**TASK BRIEF**. Please reproduce the data in its entirety, word for word.

**Dataset entries**.
- Opening Delimiter -

Gene lists read by software from the paper's tables and supplementary files (Rummagene). Names were converted to human gene symbols, whatever the organism studied; row order is not kept.

Genes (38): TEAD4 TEAD1 TAOK2 NF2 WTIP HIPK2 MOB1A WWTR1 CRB2 DCHS2 CSNK1E LATS1 LIMD1 SAV1 TEAD2 FAT3 CRB1 LLGL2 DCHS1 PTPN14 STK3 AJUBA TAOK1 MOB1B FAT2 SCRIB CRB3 LLGL1 TAOK3 STK4 HMCN1 CSNK1D YAP1 FAT1 WWC1 FAT4 LATS2 TEAD3
Column: elife-75466-supp4.xlsx-Sheet1-Supplemental_File_4
Caption: status (Chakravarthy et al., 2016). Genes included in each pathway analysis are listed in **Supplementary file 4**  Gene lists used for pathway mutational analyses.Lists the genes included in each pathway used in the pathway mutational analyses

Genes (15): CDKN1A CDK2 CDKN2B CDK4 CDKN1B CDKN2A CDK6 E2F3 CCNE1 CCND1 RB1 CCND3 E2F1 CCND2 CDKN2C
Column: elife-75466-supp4.xlsx-Sheet1-Unnamed_1

Genes (6): CHEK2 MDM2 ATM MDM4 RPS6KA3 TP53
Column: elife-75466-supp4.xlsx-Sheet1-Unnamed_2

Paper: PMC8959598
Gene lists read by software from the paper's tables and supplementary files (Rummagene). Names were converted to human gene symbols, whatever the organism studied; row order is not kept.

Genes (31): VPS25 PRKACA LPCAT1 CYP2S1 NUP160 GXYLT1 EEF1A1 ALYREF HADHB UQCRB LAMB2 PGM3 CDK6 UBE2D2 GFPT1 F2 RPL36 MRPL1 PIK3AP1 RASA1 ASL POLR2D APOA1 PPP1CB HMBS SF3A2 ATP5F1D NDUFV2 CTBP2 RHOA SNU13
Column: mmc3.xlsx-Sheet1-Symbol
Caption: were identified (uniprot database, https://www.uniprot.org/) (Table S2) and subjected to KEGG pathway annotation (https://www.kegg.jp/) (**Table S3**)  Table S3. KEGG pathway annotation, related to Figure 4

Paper: PMC10520442
Source: Rummagene, which extracts columns of genes from supplementary tables. Genes are given as human symbols even where the study used another organism, and not in the table's order.

Genes (60): ABL1, ACTR2, ADCK2, AKT3, AURKA, BMPR1A, CAMK2B, CASK, CDC42BPA, CDK1, CDK11A, CDK12, CDK3, CDK6, CDK7, CDK8, CHEK1, CLK2, CSNK2A1, DDR1, EIF2AK3, ERN1, FER, FGFR2, FLT1, GRK2, GRK6, GUCY2F, ILK, KDR, LATS1, MAP2K2, MAP2K4, MAP4K4, MAPK10, MAPK7, MST1R, NLK, NUAK1, PHKG2, PINK1, PKMYT1, PKN2, PLK1, PRKCH, PRKCI, PRKD1, PRKD3, PRKG1, PTK2, RIOK1, ROCK1, RPS6KA5, SGK1, SLK, SRPK3, STK32A, TRIB1, TSSK2, VRK1
Column: 1478-811X-11-71-S1.xlsx-Genes_screened-Unnamed_15
Caption: effect of knockdown of each kinase upon each process in muscle. We established that **1**  Additional file 1The following additional data are available with the online version of the paper. A comprehensive list of genes screened, clones used, and results. Sheet “All genes screened” provides information and results for 397 genes screened including the bacterial clone used in this study, subcellular defects observed as indicated by colour coding (see legend at bottom) and developmental phenotypes observed, known human orthologues along with data on expression in human muscle. Sheet “no clones available” displays all genes for which an existing bacterial clone in the C. elegans RNAi library/Ahringer and C. elegans ORF-RNAi library/Vidal libraries was not available or for which sequencing suggests it may contain an incorrect target sequence  Click here for file

Paper: PMC3849176
Source: Rummagene, which extracts columns of genes from supplementary tables. Genes are given as human symbols even where the study used another organism, and not in the table's order.

Genes (8): MUC6, MUC1, KRT7, DYNLT2, CDX2, MUC5AC, MUC4, MUC2
Column: v1.xml-Table_2-Antibody

Paper: PMC5757622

- Closing Delimiter -

**SOLUTION**.
Gene lists read by software from the paper's tables and supplementary files (Rummagene). Names were converted to human gene symbols, whatever the organism studied; row order is not kept.

Genes (38): TEAD4 TEAD1 TAOK2 NF2 WTIP HIPK2 MOB1A WWTR1 CRB2 DCHS2 CSNK1E LATS1 LIMD1 SAV1 TEAD2 FAT3 CRB1 LLGL2 DCHS1 PTPN14 STK3 AJUBA TAOK1 MOB1B FAT2 SCRIB CRB3 LLGL1 TAOK3 STK4 HMCN1 CSNK1D YAP1 FAT1 WWC1 FAT4 LATS2 TEAD3
Column: elife-75466-supp4.xlsx-Sheet1-Supplemental_File_4
Caption: status (Chakravarthy et al., 2016). Genes included in each pathway analysis are listed in **Supplementary file 4**  Gene lists used for pathway mutational analyses.Lists the genes included in each pathway used in the pathway mutational analyses

Genes (15): CDKN1A CDK2 CDKN2B CDK4 CDKN1B CDKN2A CDK6 E2F3 CCNE1 CCND1 RB1 CCND3 E2F1 CCND2 CDKN2C
Column: elife-75466-supp4.xlsx-Sheet1-Unnamed_1

Genes (6): CHEK2 MDM2 ATM MDM4 RPS6KA3 TP53
Column: elife-75466-supp4.xlsx-Sheet1-Unnamed_2

Paper: PMC8959598
Gene lists read by software from the paper's tables and supplementary files (Rummagene). Names were converted to human gene symbols, whatever the organism studied; row order is not kept.

Genes (31): VPS25 PRKACA LPCAT1 CYP2S1 NUP160 GXYLT1 EEF1A1 ALYREF HADHB UQCRB LAMB2 PGM3 CDK6 UBE2D2 GFPT1 F2 RPL36 MRPL1 PIK3AP1 RASA1 ASL POLR2D APOA1 PPP1CB HMBS SF3A2 ATP5F1D NDUFV2 CTBP2 RHOA SNU13
Column: mmc3.xlsx-Sheet1-Symbol
Caption: were identified (uniprot database, https://www.uniprot.org/) (Table S2) and subjected to KEGG pathway annotation (https://www.kegg.jp/) (**Table S3**)  Table S3. KEGG pathway annotation, related to Figure 4

Paper: PMC10520442
Source: Rummagene, which extracts columns of genes from supplementary tables. Genes are given as human symbols even where the study used another organism, and not in the table's order.

Genes (60): ABL1, ACTR2, ADCK2, AKT3, AURKA, BMPR1A, CAMK2B, CASK, CDC42BPA, CDK1, CDK11A, CDK12, CDK3, CDK6, CDK7, CDK8, CHEK1, CLK2, CSNK2A1, DDR1, EIF2AK3, ERN1, FER, FGFR2, FLT1, GRK2, GRK6, GUCY2F, ILK, KDR, LATS1, MAP2K2, MAP2K4, MAP4K4, MAPK10, MAPK7, MST1R, NLK, NUAK1, PHKG2, PINK1, PKMYT1, PKN2, PLK1, PRKCH, PRKCI, PRKD1, PRKD3, PRKG1, PTK2, RIOK1, ROCK1, RPS6KA5, SGK1, SLK, SRPK3, STK32A, TRIB1, TSSK2, VRK1
Column: 1478-811X-11-71-S1.xlsx-Genes_screened-Unnamed_15
Caption: effect of knockdown of each kinase upon each process in muscle. We established that **1**  Additional file 1The following additional data are available with the online version of the paper. A comprehensive list of genes screened, clones used, and results. Sheet “All genes screened” provides information and results for 397 genes screened including the bacterial clone used in this study, subcellular defects observed as indicated by colour coding (see legend at bottom) and developmental phenotypes observed, known human orthologues along with data on expression in human muscle. Sheet “no clones available” displays all genes for which an existing bacterial clone in the C. elegans RNAi library/Ahringer and C. elegans ORF-RNAi library/Vidal libraries was not available or for which sequencing suggests it may contain an incorrect target sequence  Click here for file

Paper: PMC3849176
Source: Rummagene, which extracts columns of genes from supplementary tables. Genes are given as human symbols even where the study used another organism, and not in the table's order.

Genes (8): MUC6, MUC1, KRT7, DYNLT2, CDX2, MUC5AC, MUC4, MUC2
Column: v1.xml-Table_2-Antibody

Paper: PMC5757622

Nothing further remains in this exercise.